Bill start and end date rules

Most utility companies use the meter read date as both the end date of the current bill and the start date of the next bill. This makes sense because as soon as the meter is read and one bill is closed out, the next bill begins. And, this seldom occurs exactly at midnight.

Historically a meter reader walked a route and recorded readings; today many meter readings are taken electronically. Regardless of the recording method, EnergyCAP treats the meter read date as both the end date of one billing period and the start of the next.

EnergyCAP assumes the meter is read at noon. To avoid double-counting days, the start date is counted as a full day and the end day is not counted.

(If you count both the start date and end date for all bills, a typical monthly account would have 12 days too many in each year.)

What happens when the vendor bill ends on one day and begins on the NEXT day?

(for example, October bill ends on October 31 and the November bill begins on November 1)

Remember based on the rules above,  EnergyCAP does not count the last day of the billing period.

These vendor billing dates result in each month being short one day for use per day and cost per day calculations.
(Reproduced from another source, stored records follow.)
indole-3-acetate biosynthesis I (MetaCyc pathway; reactions matched in BKMS-react)

- indole-3-pyruvate monooxygenase (EC 1.14.13.168) [Arabidopsis thaliana YUC10, YUC11, YUC1, YUC2, YUC3, YUC4, YUC5, YUC6, YUC7, YUC8, YUC9]: (indol-3-yl)pyruvate + NADPH + H+ + O2 = (indol-3-yl)acetate + NADP+ + H2O + CO2
   note: natural substrates
   ids: MetaCyc RXNDQC-2; BRENDA BR50263
- tryptophan-phenylpyruvate transaminase (EC 2.6.1.28); branched-chain-amino-acid transaminase (EC 2.6.1.42) [Homo sapiens BCAT1, BCAT2; Mus musculus Bcat1, Bcat2; Saccharomyces cerevisiae S288C BAT1, BAT2; Escherichia coli K-12 ilvE; Arabidopsis thaliana BCAT1, BCAT2, BCAT3, BCAT5, BCAT6; Bacillus subtilis subsp. subtilis str. 168 ilvE, ilvK]; alanine-glyoxylate transaminase (EC 2.6.1.44) [Homo sapiens AGXT, AGXT2; Mus musculus Agxt, Agxt2; Saccharomyces cerevisiae S288C AGX1; Arabidopsis thaliana AGT2, AGT3, At3g08860, GGAT1, GGAT2, AGT1]; tyrosine transaminase (EC 2.6.1.5) [Homo sapiens TAT; Mus musculus Tat; Arabidopsis thaliana ISS1, TAT]; serine-pyruvate transaminase (EC 2.6.1.51) [Homo sapiens AGXT; Mus musculus Agxt; Arabidopsis thaliana AGT1]; aromatic-amino-acid transaminase (EC 2.6.1.57) [Saccharomyces cerevisiae S288C ARO8, ARO9; Escherichia coli K-12 tyrB]; glutamine-phenylpyruvate transaminase (EC 2.6.1.64) [Homo sapiens KYAT1; Mus musculus Kyat1]; L-tryptophan-pyruvate aminotransferase (EC 2.6.1.99) [Arabidopsis thaliana TAA1, TAR1, TAR2]: L-tryptophan + pyruvate = indole-3-pyruvate + L-alanine
   note: natural substrates
   ids: MetaCyc RXN-10139; BRENDA BR50308
Gene names in square brackets are Swiss-Prot proteins with that EC number.
A biochemical reaction

## Equation
Cyclohexane-1-carboxylate + 2 Reduced ferredoxin + Oxygen + 2 H+ <=> trans-4-Hydroxycyclohexanecarboxylate + 2 Oxidized ferredoxin + H2O

## Compounds
H2O (C00001, H2O)
Oxygen (C00007, O2)
H+ (C00080, H)
Reduced ferredoxin (C00138)
Oxidized ferredoxin (C00139)
trans-4-Hydroxycyclohexanecarboxylate (C04404, C7H12O3)
Cyclohexane-1-carboxylate (C09822, C7H12O2)

The reaction described above: cyclohexane-1-carboxylate,ferredoxin:oxygen oxidoreductase (4-trans-hydroxylating)
KEGG reaction R13327

## Enzymes
cyclohexane-1-carboxylate 4-trans-hydroxylase (EC 1.14.15.40)

## Orthologs
3-phenylpropionate/trans-cinnamate dioxygenase ferredoxin reductase component (hcaD, K00529): E. coli hcaD
ferredoxin, 2Fe-2S (fdx, K04755): E. coli fdx
cyclohexane-1-carboxylate 4-trans-hydroxylase (chcAa, K27672)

In this example, October 31 is not included in either billing period calculation.

Correct these bills by changing the end date to the first day of the next billing period, which is the presumed actual meter read date.

For report, BL08E set the Allowable Gap Days filter to zero to display the one-day gaps. Correct these gaps to have proper use/day and cost/day calculations.

Ramifications of the start date being one day after the prior end date

When each month is short one day, the use per day and cost per day calculations are approximately 3% too high.

Use per day and cost per day are used in a number of areas and may affect the accuracy of:

Impacts to Cost Avoidance reporting

Impact when a baseline bill is affected

If the end/start date rule is not followed in the baseline year, the baseline year is short 12 days. This causes gaps in the baseline as shown by the CAP06 Baseline report.

As a result, the empty baseline day is set to no loss/no gain. This means the BATCC (baseline adjusted to current conditions) use and cost are set to current, no use or cost avoidance exists for that day. Empty baseline days almost always result in slightly understated cost avoidance results for the month.

Impact when a current bill is affected

If the end/start date rule is not followed in current bills, the impact on Cost Avoidance reporting is severe.

A missing day results in a zero baseline use and cost as if the meter was not operational that day. Cost avoidance is understated in all cases.